As the answer, set down the lines below from the one containing "214. Metabolism (Formation/Degradation)" through the one containing "216. Metabolism (Formation/Degradation)", exactly and inclusively, and no others.

» Data shown
+++

213. Metabolism (Formation/Degradation) of TrpThrIle
   2 H2O + Tryptophanyl-Threonyl-Isoleucine => isoleucine + threonine + tryptophan  (cytosol) Closed in the default model.

214. Metabolism (Formation/Degradation) of TrpThrtyr
   2 H2O + Tryptophanyl-Threonyl-Tyrosine => threonine + tryptophan + tyrosine  (cytosol) Closed in the default model.

215. Metabolism (Formation/Degradation) of TrptyrGln
   2 H2O + Tryptophanyl-Tyrosyl-Glutamine => glutamine + tryptophan + tyrosine  (cytosol) Closed in the default model.

216. Metabolism (Formation/Degradation) of Trptyrtyr
   2 H2O + Tryptophanyl-Tyrosyl-Tyrosine => tryptophan + 2 tyrosine  (cytosol) Closed in the default model.

217. Metabolism (Formation/Degradation) of TrpValAsp
   2 H2O + Tryptophanyl-Valyl-Aspartate => aspartate + tryptophan + valine  (cytosol) Closed in the default model.

218. Metabolism (Formation/Degradation) of TyrAla
   H2O + Tyrosyl-Alanine => alanine + tyrosine  (cytosol) Closed in the default model.

219. Metabolism (Formation/Degradation) of TyrAlaPhe
   2 H2O + Tyrosyl-Alaninyl-Phenylalanine => alanine + phenylalanine + tyrosine  (cytosol) Closed in the default model.

220. Metabolism (Formation/Degradation) of TyrArgGlu
   2 H2O + Tyrosyl-Arginyl-Glutamate => arginine + glutamate + tyrosine  (cytosol) Closed in the default model.

221. Metabolism (Formation/Degradation) of TyrArgSer
   2 H2O + Tyrosyl-Arginyl-Serine => arginine + serine + tyrosine  (cytosol) Closed in the default model.

222. Metabolism (Formation/Degradation) of TyrAspArg
   2 H2O + Tyrosyl-Aspartyl-Arginine => arginine + aspartate + tyrosine  (cytosol) Closed in the default model.

223. Metabolism (Formation/Degradation) of TyrCysGly
   2 H2O + Tyrosyl-Cysteinyl-Glycine => cysteine + glycine + tyrosine  (cytosol) Closed in the default model.

224. Metabolism (Formation/Degradation) of TyrCysThr
   2 H2O + Tyrosyl-Cysteinyl-Threonine => cysteine + threonine + tyrosine  (cytosol) Closed in the default model.

225. Metabolism (Formation/Degradation) of TyrGlu
   H2O + Tyrosyl-Glutamate => glutamate + tyrosine  (cytosol) Closed in the default model.

226. Metabolism (Formation/Degradation) of TyrLeuArg
   2 H2O + Tyrosyl-Leucyl-Arginine => arginine + leucine + tyrosine  (cytosol) Closed in the default model.

227. Metabolism (Formation/Degradation) of TyrPhetyr
   2 H2O + Tyrosyl-Phenylalanyl-Tyrosine => phenylalanine + 2 tyrosine  (cytosol) Closed in the default model.

228. Metabolism (Formation/Degradation) of TyrThr
   H2O + Tyrosyl-Threonine => threonine + tyrosine  (cytosol) Closed in the default model.

229. Metabolism (Formation/Degradation) of TyrTrpPhe
   2 H2O + Tyrosyl-Tryptophanyl-Phenylalanine => phenylalanine + tryptophan + tyrosine  (cytosol) Closed in the default model.

230. Metabolism (Formation/Degradation) of Tyrtyr
   H2O + Tyrosyl-Tyrosine => 2 tyrosine  (cytosol) Closed in the default model.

+++

» Result
214. Metabolism (Formation/Degradation) of TrpThrtyr
   2 H2O + Tryptophanyl-Threonyl-Tyrosine => threonine + tryptophan + tyrosine  (cytosol) Closed in the default model.

215. Metabolism (Formation/Degradation) of TrptyrGln
   2 H2O + Tryptophanyl-Tyrosyl-Glutamine => glutamine + tryptophan + tyrosine  (cytosol) Closed in the default model.

216. Metabolism (Formation/Degradation) of Trptyrtyr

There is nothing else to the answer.